The plastic within which the candies have been wrapped is also significant. It reminds many, who saw the works at the time, of the masses of ‘plastics’ (condoms) given out ‘like candy’ throughout the gay community in Los Angeles. Others have said that the act of eating such a compartmentalised confectionary off a gallery floor (which one would not normally do) bears witness to the stigma against HIV-positive individuals. González-Torres is basically asking us: You wouldn’t eat unwrapped candy off the floor? Even today, the notions of ‘clean’ and ‘dirty’ affect those who are HIV-positive. The colours of the wrappers are also relevant. In other works, such as “Untitled” (USA Today) he uses red, white, and blue wrappers to symbolise the USA, whereas, in “Untitled” (Portrait of Ross in L.A.) they were multicoloured. I see this as a direct reference to the rainbow Pride flag and possibly a comparison to the diversity of the LGBTQ+ community.

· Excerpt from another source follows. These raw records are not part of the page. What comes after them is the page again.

One subsystem of AAA044N04 (joshamilton/Hamilton_acI_2017), a genome-scale metabolic model of an organism or community that the file does not name: 23 reactions and 19 genes.
The model file names no subsystems; reactions are grouped by the subsystem or pathway that their identifiers have in BiGG, VMH, KEGG or MetaCyc.

1. Carbamoyl-phosphate:L-aspartate carbamoyltransferase, EC 2.1.3.2
   L-Aspartate + Carbamoylphosphate -> N-Carbamoyl-L-aspartate  (cytosol)
   Genes: AAA044N04_CDS_1759

2. (S)-Dihydroorotate amidohydrolase, EC 3.5.2.3
   S-Dihydroorotate <-> N-Carbamoyl-L-aspartate  (cytosol)
   Genes: AAA044N04_CDS_1760

3. (S)-Dihydroorotate:oxygen oxidoreductase, EC 1.3.3.1, 1.3.98.1
   S-Dihydroorotate -> Orotate  (cytosol)
   Genes: AAA044N04_CDS_1763 and AAA044N04_CDS_1764

4. Orotidine-5'-phosphate:pyrophosphate phosphoribosyltransferase, EC 2.4.2.10
   PRPP + Orotate -> Orotidylic acid  (cytosol)
   Genes: AAA044N04_CDS_1944

5. Orotidine-5'-phosphate carboxy-lyase, EC 4.1.1.23
   Orotidylic acid -> UMP  (cytosol)
   Genes: AAA044N04_CDS_1765

6. Uridine 5'-monophosphate phosphohydrolase, EC 3.1.3.5
   UMP -> Uridine  (cytosol)
   Genes: AAA044N04_CDS_1877

7. Cytidine-5'-monophosphate phosphohydrolase, EC 3.1.3.5, 3.1.3.91
   CMP -> Cytidine  (cytosol)
   Genes: AAA044N04_CDS_1877

8. Cytidine aminohydrolase, EC 3.5.4.5
   Cytidine -> Uridine  (cytosol)
   Genes: AAA044N04_CDS_2142

9. 2'-Deoxycytidine 5'-monophosphate phosphohydrolase, EC 3.1.3.-, 3.1.3.5
   dCMP -> Deoxycytidine  (cytosol)
   Genes: AAA044N04_CDS_1877

10. Deoxycytidine aminohydrolase, EC 3.5.4.14, 3.5.4.5
   Deoxycytidine -> Deoxyuridine  (cytosol)
   Genes: AAA044N04_CDS_2142

11. ATP:deoxyuridine 5'-phosphotransferase, EC 2.7.1.21
   Deoxyuridine <-> dUMP  (cytosol)
   Genes: AAA044N04_CDS_1785

12. 5'-nucleotidase (dUMP), EC 3.1.3.5
   dUMP -> Deoxyuridine  (cytosol)
   Genes: AAA044N04_CDS_1877

13. deoxyuridine:orthophosphate 2-deoxy-D-ribosyltransferase, EC 2.4.2.1, 2.4.2.23, 2.4.2.3
   Deoxyuridine <-> Uracil + deoxyribose-1-phosphate  (cytosol)
   Genes: AAA044N04_CDS_2152

14. UMP:pyrophosphate phosphoribosyltransferase, EC 2.4.2.9
   Uracil + PRPP -> UMP  (cytosol)
   Genes: (AAA044N04_CDS_1843 or AAA044N04_CDS_1758) and AAA044N04_CDS_1758

15. Uracil hydro-lyase (adding D-ribose 5-phosphate), EC 3.2.-.-, 4.2.1.70
   Uracil + ribose-5-phosphate -> Pseudouridine 5'-phosphate  (cytosol)
   Genes: (AAA044N04_CDS_1298 and AAA044N04_CDS_1579) or unknown genes and AAA044N04_CDS_1816)

16. Thymidine:orthophosphate deoxyribosyltransferase, EC 2.4.2.2, 2.4.2.4
   Thymidine <-> Thymine + deoxyribose-1-phosphate  (cytosol)
   Genes: AAA044N04_CDS_2143

17. dCTP aminohydrolase, EC 3.5.4.13
   dCTP -> dUTP  (cytosol)
   Genes: AAA044N04_CDS_1933

18. TRDR, EC 1.6.4.5, 1.8.1.9
   trdox <-> trdrd  (cytosol)
   Genes: AAA044N04_CDS_1915

19. ATP:thymidine 5'-phosphotransferase, EC 2.7.1.21
   Thymidine <-> dTMP  (cytosol)
   Genes: AAA044N04_CDS_1785

20. Thymidylate 5'-phosphohydrolase, EC 3.1.3.35, 3.1.3.5
   dTMP -> Thymidine  (cytosol)
   Genes: AAA044N04_CDS_1877

21. UTP:ammonia ligase(ADP-forming), EC 6.3.4.2
   UTP <-> CTP  (cytosol)
   Genes: AAA044N04_CDS_1823

22. CTP aminohydrolase, EC 3.5.4.13
   CTP -> UTP  (cytosol)
   Genes: AAA044N04_CDS_1933

23. UTP:ammonia ligase(ADP-forming), EC 6.3.4.2
   UTP -> CTP  (cytosol)
   Genes: AAA044N04_CDS_1823

Genes: AAA044N04_CDS_1759, AAA044N04_CDS_1785, AAA044N04_CDS_1765, AAA044N04_CDS_2142, AAA044N04_CDS_1823, AAA044N04_CDS_1843, AAA044N04_CDS_1758, AAA044N04_CDS_1298, AAA044N04_CDS_1579, AAA044N04_CDS_1816, AAA044N04_CDS_1763, AAA044N04_CDS_1764, AAA044N04_CDS_1877, AAA044N04_CDS_1760, AAA044N04_CDS_2143, AAA044N04_CDS_1933, AAA044N04_CDS_1915, AAA044N04_CDS_1944, AAA044N04_CDS_2152

Subsystem: Pyrimidine metabolism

Mass production and cultural heritage play a role in this piece also. González-Torres actively wanted to avoid the American stereotype of South American art as vibrant, busy, and colourful by using simple, usually monochromatic, mundane objects. The plastic material, uniformity of form, and ‘ready-made’ replicability of the sweets comments on the rise of modern consumerism. In his instructional contracts, he would outline how the installation’s medium was an “endless supply”, just like the ubiquitous production of identical goods found in every corner of the USA. 

Finally, I would like to end with a quote from an interview in 1995, in which González-Torres says the following regarding his work being featured in an exhibition at the Guggenheim in New York City: “I’m gay. But I don’t make work about being gay … [I] just include it … [I make the work about being] In love with a man … it’s very political. Because you are going against the grain of what you are supposed to be doing. You are not supposed to be in love with another man, to have sex with another man. … [My art] is sentimental, but it’s also about infiltration. It’s beautiful; people get into it. But then, the title or something, if you look really closely at the work, gives out that it’s something else.” In my opinion, this demonstrates his desire to circumvent the anti-gay narrative and divulge his art to a wider audience, whilst leaving hints for those eagle-eyed LGBT-few. So, now over to you. Next time you see a pile of sweets spilling out of a bag, or a pile of haphazardly placed everyday objects, think about what they could symbolise. Or think of what ordinary things you could use to convey a deep meaning of something important to you.